My hand moves automatically to my neck and I swallow. “I can't imagine dying like that.”

“It's not my favorite way to go.” He squeezes my arms gently and rocks a little side to side. Headlights come around the corner, but the car doesn't slow.

“So you moved to North Carolina when you were young?” he asks.

“Uh, yeah, sort of. I was twelve, so five years ago.”

“Why?”

I shrug a little. “Dad got a job down here, and Mom was ready to give up being stalked ‘cause of her voice.”

“She's a Siren, too.” Luke becomes as still as the night around us.

“I guess. Her voice enthralls people like mine. Not as strongly as mine, now that you're around. But she was so popular on the opera circuit that people sent flowers all the time, with notes about loving her and stuff. I think that might be the real reason we moved.” I half-turn to Luke. “You can't be…like, after two Sirens at once, can you?”

“I don't think so. That night I met your mom I didn't feel the curse try to surface.”

“She wasn't singing.”

“Even your speaking voice makes it aware.” He shakes his head. “I didn't feel that. Anyway, the Siren is supposed to be someone who is perfect for us, which makes me think it would be someone around the same age.”
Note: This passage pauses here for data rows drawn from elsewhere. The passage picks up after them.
  Pyridoxine <=> Pyridoxal. Pyridoxine + Oxygen <=> Pyridoxal + Hydrogen peroxide (R01711, EC 1.4.3.5). Catalysed by pyridoxamine 5'-phosphate oxidase: DSCO28_51370.
  L-Homoserine <=> O-Phospho-L-homoserine. ATP + L-Homoserine <=> ADP + O-Phospho-L-homoserine (R01771, EC 2.7.1.39). Catalysed by phosphoserine / homoserine phosphotransferase: thrH.
  O-Phospho-L-homoserine <=> L-Threonine. O-Phospho-L-homoserine + H2O <=> L-Threonine + Orthophosphate (R01466, EC 4.2.3.1). Catalysed by threonine synthase: thrC_1 (DSCO28_35110), thrC_2 (DSCO28_65470).
  L-Threonine <=> Glycine. L-Threonine <=> Glycine + Acetaldehyde (R00751, EC 4.1.2.48). Catalysed by threonine aldolase: ltaA (DSCO28_35340).
  L-Homoserine <=> L-Aspartate 4-semialdehyde. L-Homoserine + NAD+ <=> L-Aspartate 4-semialdehyde + NADH + H+ (R01773, EC 1.1.1.3). Catalysed by homoserine dehydrogenase: hom (DSCO28_30480).
  L-Homoserine <=> L-Aspartate 4-semialdehyde. L-Homoserine + NADP+ <=> L-Aspartate 4-semialdehyde + NADPH + H+ (R01775, EC 1.1.1.3). Catalysed by homoserine dehydrogenase: hom.
  L-Rhamnose <=> L-Rhamnulose (R02437, EC 5.3.1.14). Catalysed by L-rhamnose isomerase: rhaA (DSCO28_61500).
  L-Rhamnulose <=> L-Rhamnulose 1-phosphate. ATP + L-Rhamnulose <=> ADP + L-Rhamnulose 1-phosphate (R03014, EC 2.7.1.5). Catalysed by rhamnulokinase: rhaB (DSCO28_61490).
  L-Rhamnulose 1-phosphate <=> (S)-Lactaldehyde + Glycerone phosphate. L-Rhamnulose 1-phosphate <=> Glycerone phosphate + (S)-Lactaldehyde (R02263, EC 4.1.2.19). Catalysed by rhamnulose-1-phosphate aldolase: rhaD (DSCO28_61510).
  LL-2,6-Diaminoheptanedioate <=> meso-2,6-Diaminoheptanedioate (R02735, EC 5.1.1.7). Catalysed by diaminopimelate epimerase: dapF (DSCO28_23100).
  meso-2,6-Diaminoheptanedioate <=> L-Lysine. meso-2,6-Diaminoheptanedioate <=> L-Lysine + CO2 (R00451, EC 4.1.1.20). Catalysed by diaminopimelate decarboxylase: DSCO28_04320, lysA-1 (DSCO28_46920), DSCO28_58900.
  2-Carboxy-2,5-dihydro-5-oxofuran-2-acetate <=> 2-Oxo-2,3-dihydrofuran-5-acetate. 2-Carboxy-2,5-dihydro-5-oxofuran-2-acetate <=> 2-Oxo-2,3-dihydrofuran-5-acetate + CO2 (R03470, EC 4.1.1.44). Catalysed by 4-carboxymuconolactone decarboxylase: DSCO28_61380.
  D-Allose 6-phosphate <=> D-Allulose 6-phosphate (R09030, EC 5.3.1.6). Catalysed by ribose 5-phosphate isomerase B: rpiB.
  3-Hydroxy-3-(4-methylpent-3-en-1-yl)glutaryl-CoA <=> 7-Methyl-3-oxo-6-octenoyl-CoA. 3-Hydroxy-3-(4-methylpent-3-en-1-yl)glutaryl-CoA <=> 7-Methyl-3-oxo-6-octenoyl-CoA + Acetate (R08090, EC 4.1.3.4). Catalysed by hydroxymethylglutaryl-CoA lyase: DSCO28_26000, DSCO28_46080, DSCO28_50240.
  7-Methyl-3-oxo-6-octenoyl-CoA <=> 5-Methylhex-4-enoyl-CoA + Acetyl-CoA. 7-Methyl-3-oxo-6-octenoyl-CoA + CoA <=> 5-Methylhex-4-enoyl-CoA + Acetyl-CoA (R08091, EC 2.3.1.16). Catalysed by acetyl-CoA acyltransferase: DSCO28_48460.
  5-Methyl-3-oxo-4-hexenoyl-CoA <=> 3-Methylcrotonyl-CoA. 5-Methyl-3-oxo-4-hexenoyl-CoA + CoA <=> 3-Methylcrotonyl-CoA + Acetyl-CoA (R08095, EC 2.3.1.16). Catalysed by acetyl-CoA acyltransferase: DSCO28_48460.
  O-Phospho-L-serine <=> 3-Phosphonooxypyruvate. O-Phospho-L-serine + 2-Oxoglutarate <=> 3-Phosphonooxypyruvate + L-Glutamate (R04173, EC 2.6.1.52). Catalysed by phosphoserine aminotransferase: serC (DSCO28_35370).
  2,3,4,5-Tetrahydrodipicolinate <=> (2S,4S)-4-Hydroxy-2,3,4,5-tetrahydrodipicolinate. 2,3,4,5-Tetrahydrodipicolinate + NAD+ + H2O <=> (2S,4S)-4-Hydroxy-2,3,4,5-tetrahydrodipicolinate + NADH + H+ (R04198, EC 1.17.1.8). Catalysed by 4-hydroxy-tetrahydrodipicolinate reductase: dapB (DSCO28_01080).
  2,3,4,5-Tetrahydrodipicolinate <=> (2S,4S)-4-Hydroxy-2,3,4,5-tetrahydrodipicolinate. 2,3,4,5-Tetrahydrodipicolinate + NADP+ + H2O <=> (2S,4S)-4-Hydroxy-2,3,4,5-tetrahydrodipicolinate + NADPH + H+ (R04199, EC 1.17.1.8). Catalysed by 4-hydroxy-tetrahydrodipicolinate reductase: dapB.
  N-Succinyl-LL-2,6-diaminoheptanedioate <=> N-Succinyl-2-L-amino-6-oxoheptanedioate. N-Succinyl-LL-2,6-diaminoheptanedioate + 2-Oxoglutarate <=> N-Succinyl-2-L-amino-6-oxoheptanedioate + L-Glutamate (R04475, EC 2.6.1.17). Catalysed by acetylornithine/N-succinyldiaminopimelate aminotransferase: argD (DSCO28_23140).
  Chloroacetaldehyde <=> Chloroacetic acid. Chloroacetaldehyde + NAD+ + H2O <=> Chloroacetic acid + NADH + H+ (R05286, EC 1.2.1.3). Catalysed by aldehyde dehydrogenase (NAD+): DSCO28_43750.
  trans-3-Chloro-2-propene-1-ol <=> trans-3-Chloroallyl aldehyde. trans-3-Chloro-2-propene-1-ol + NAD+ <=> trans-3-Chloroallyl aldehyde + NADH + H+ (R05233, EC 1.1.1.1). Catalysed by alcohol dehydrogenase, propanol-preferring: DSCO28_52770; alcohol dehydrogenase: DSCO28_62930.
  trans-3-Chloroallyl aldehyde <=> trans-3-Chloroacrylic acid. trans-3-Chloroallyl aldehyde + H2O <=> trans-3-Chloroacrylic acid + 2 H+ (R05237, EC 1.2.1.3). Catalysed by aldehyde dehydrogenase (NAD+): DSCO28_43750.
  cis-3-Chloro-2-propene-1-ol <=> cis-3-Chloroallyl aldehyde. cis-3-Chloro-2-propene-1-ol + NAD+ <=> cis-3-Chloroallyl aldehyde + NADH + H+ (R05234, EC 1.1.1.1). Catalysed by alcohol dehydrogenase, propanol-preferring: DSCO28_52770; alcohol dehydrogenase: DSCO28_62930.
  cis-3-Chloroallyl aldehyde <=> cis-3-Chloroacrylic acid. cis-3-Chloroallyl aldehyde + H2O <=> cis-3-Chloroacrylic acid + 2 H+ (R05238, EC 1.2.1.3). Catalysed by aldehyde dehydrogenase (NAD+): DSCO28_43750.
  Benzoylacetyl-CoA <=> Benzoyl-CoA. Benzoylacetyl-CoA + CoA <=> Benzoyl-CoA + Acetyl-CoA (R05506, EC 2.3.1.16). Catalysed by acetyl-CoA acyltransferase: DSCO28_48460.
  Lactoyl-CoA <=> (S)-Lactate. Lactoyl-CoA + Acetate <=> (S)-Lactate + Acetyl-CoA (R05508, EC 2.8.3.1). Catalysed by propionate CoA-transferase: DSCO28_32290, DSCO28_65180.
  1-Hydroxymethylnaphthalene <=> 1-Naphthaldehyde. 1-Hydroxymethylnaphthalene + NAD+ <=> 1-Naphthaldehyde + NADH + H+ (R06917, EC 1.1.1.1). Catalysed by alcohol dehydrogenase, propanol-preferring: DSCO28_52770; alcohol dehydrogenase: DSCO28_62930.
  (2-Naphthyl)methanol <=> 2-Naphthaldehyde. (2-Naphthyl)methanol + NAD+ <=> 2-Naphthaldehyde + NADH + H+ (R06927, EC 1.1.1.1). Catalysed by alcohol dehydrogenase, propanol-preferring: DSCO28_52770; alcohol dehydrogenase: DSCO28_62930.
  2,4-Diamino-6-nitrotoluene <=> 2,4-Diamino-6-hydroxylaminotoluene (R08034, EC 1.12.99.6, 1.2.7.4). Catalysed by anaerobic carbon-monoxide dehydrogenase iron sulfur subunit: DSCO28_32370, DSCO28_42680, cooF; anaerobic carbon-monoxide dehydrogenase catalytic subunit: cooS_1, cooS_2, DSCO28_44770, cooS_3; uptake hydrogenase small subunit: DSCO28_68920.
  2,4-Diamino-6-hydroxylaminotoluene <=> 2,4,6-Triaminotoluene (R08035, EC 1.8.1.22). Catalysed by dissimilatory sulfite reductase alpha subunit: dsvA; dissimilatory sulfite reductase beta subunit: dsvB.
  Links (R)-(+)-Citronellal and Citronellate. (R)-(+)-Citronellal + NAD+ + H2O <=> Citronellate + NADH + H+ (R08087, EC 1.2.1.-). Catalysed by citronellol/citronellal dehydrogenase: DSCO28_54090.
  Links (S)-(-)-Citronellal and Citronellate. (S)-(-)-Citronellal + NAD+ + H2O <=> Citronellate + NADH + H+ (R08096, EC 1.2.1.-). Catalysed by citronellol/citronellal dehydrogenase: DSCO28_54090.
  Gallate <=> 1,2,3-Trihydroxybenzene. Gallate <=> 1,2,3-Trihydroxybenzene + CO2 (R03247, EC 4.1.1.59). Catalysed by gallate decarboxylase subunit C: DSCO28_49100.
  Links beta-Citronellol and (R)-(+)-Citronellal. beta-Citronellol + NAD+ <=> (R)-(+)-Citronellal + NADH + H+ (R10125, EC 1.1.1.-). Catalysed by citronellol/citronellal dehydrogenase: DSCO28_54090.
  Links (-)-Citronellol and (S)-(-)-Citronellal. (-)-Citronellol + NAD+ <=> (S)-(-)-Citronellal + NADH + H+ (R10126, EC 1.1.1.-). Catalysed by citronellol/citronellal dehydrogenase: DSCO28_54090.
  3,24-Dioxocholest-4-en-26-oyl-CoA <=> 3-Oxochol-4-en-24-oyl-CoA. 3,24-Dioxocholest-4-en-26-oyl-CoA + CoA <=> 3-Oxochol-4-en-24-oyl-CoA + Propanoyl-CoA (R13467, EC 2.3.1.16). Catalysed by acetyl-CoA acyltransferase: DSCO28_48460.
  3,22-Dioxochol-4-en-24-oyl-CoA <=> 3-Oxopregnene-20-carboxyl-CoA. 3,22-Dioxochol-4-en-24-oyl-CoA + CoA <=> 3-Oxopregnene-20-carboxyl-CoA + Acetyl-CoA (R13471, EC 2.3.1.16). Catalysed by acetyl-CoA acyltransferase: DSCO28_48460.
  3-[(3aS,4S,5R,7aS)-5-Hydroxy-7a-methyl-1-oxooctahydro-1H-inden-4-yl]-3-oxopropanoyl-CoA <=> (3aS,4S,5R,7aS)-5-Hydroxy-7a-methyl-1-oxooctahydro-1H-indene-4-carboxyl-CoA + Acetyl-CoA. 3-[(3aS,4S,5R,7aS)-5-Hydroxy-7a-methyl-1-oxooctahydro-1H-inden-4-yl]-3-oxopropanoyl-CoA + CoA <=> (3aS,4S,5R,7aS)-5-Hydroxy-7a-methyl-1-oxooctahydro-1H-indene-4-carboxyl-CoA + Acetyl-CoA (R13479, EC 2.3.1.16). Catalysed by acetyl-CoA acyltransferase: DSCO28_48460.
  9-Carboxy-6-methyl-3,7-dioxononanoyl-CoA <=> 7-Carboxy-4-methyl-5-oxoheptanoyl-CoA. 9-Carboxy-6-methyl-3,7-dioxononanoyl-CoA + CoA <=> 7-Carboxy-4-methyl-5-oxoheptanoyl-CoA + Acetyl-CoA (R13483, EC 2.3.1.16). Catalysed by acetyl-CoA acyltransferase: DSCO28_48460.

[Other genes on the map]
  DSCO28_13080: hypothetical protein [K26933; EC 4.2.99.25]
  DSCO28_19990: cupin [K26933; EC 4.2.99.25]
  DSCO28_00210: hypothetical protein [K29040; EC 4.1.99.11]
  DSCO28_65250: hypothetical protein [K29040; EC 4.1.99.11]
  DSCO28_00230: hypothetical protein [K29041; EC 4.1.99.11]
  DSCO28_65230: hypothetical protein [K29041; EC 4.1.99.11]

[Modules complete in this genome]
  Toluene degradation, anaerobic, toluene => benzoyl-CoA (M00418)
  Reductive acetyl-CoA pathway (Wood-Ljungdahl pathway) (M00377)
  Pentose phosphate pathway, non-oxidative phase, fructose-6P => ribose-5P (M00007)
  Dissimilatory sulfate reduction, sulfate => H2S (M00596)
  Nitrogen fixation, nitrogen => ammonia (M00175)

[Related pathways]
  Glycolysis / Gluconeogenesis; Citrate cycle (TCA cycle); Pentose phosphate pathway; Fructose and mannose metabolism; Ascorbate and aldarate metabolism; Purine metabolism; Glycine, serine and threonine metabolism; Lysine biosynthesis; Lysine degradation; Tyrosine metabolism; Phenylalanine metabolism; Benzoate degradation; Inositol phosphate metabolism; Pyruvate metabolism; Toluene degradation; Chloroalkane and chloroalkene degradation; Naphthalene degradation; Aminobenzoate degradation; Glyoxylate and dicarboxylate metabolism; Nitrotoluene degradation; Styrene degradation; Methane metabolism; Carbon fixation by Calvin cycle; Other carbon fixation pathways; Vitamin B6 metabolism; Nicotinate and nicotinamide metabolism; Limonene degradation; Pinene, camphor and geraniol degradation; Nitrogen metabolism; Sulfur metabolism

“So, if you die and come back, I might not be your Siren anymore. You won't love me.”

Silence sits there. I feel Luke brush the top of my head with a kiss. “I'm not dying. We're going to break Maximillian's curse.”

I brush his chin softly with my nod. A car comes around the corner and Luke drops his arms. It slows, and I recognize my dad's sedan.

I glance at Luke. “We're not done with my history lesson.”

“It gets a bit boring after a while. I'm born. I remember. The three of us get together. One of us dies. The other two follow. Repeat.”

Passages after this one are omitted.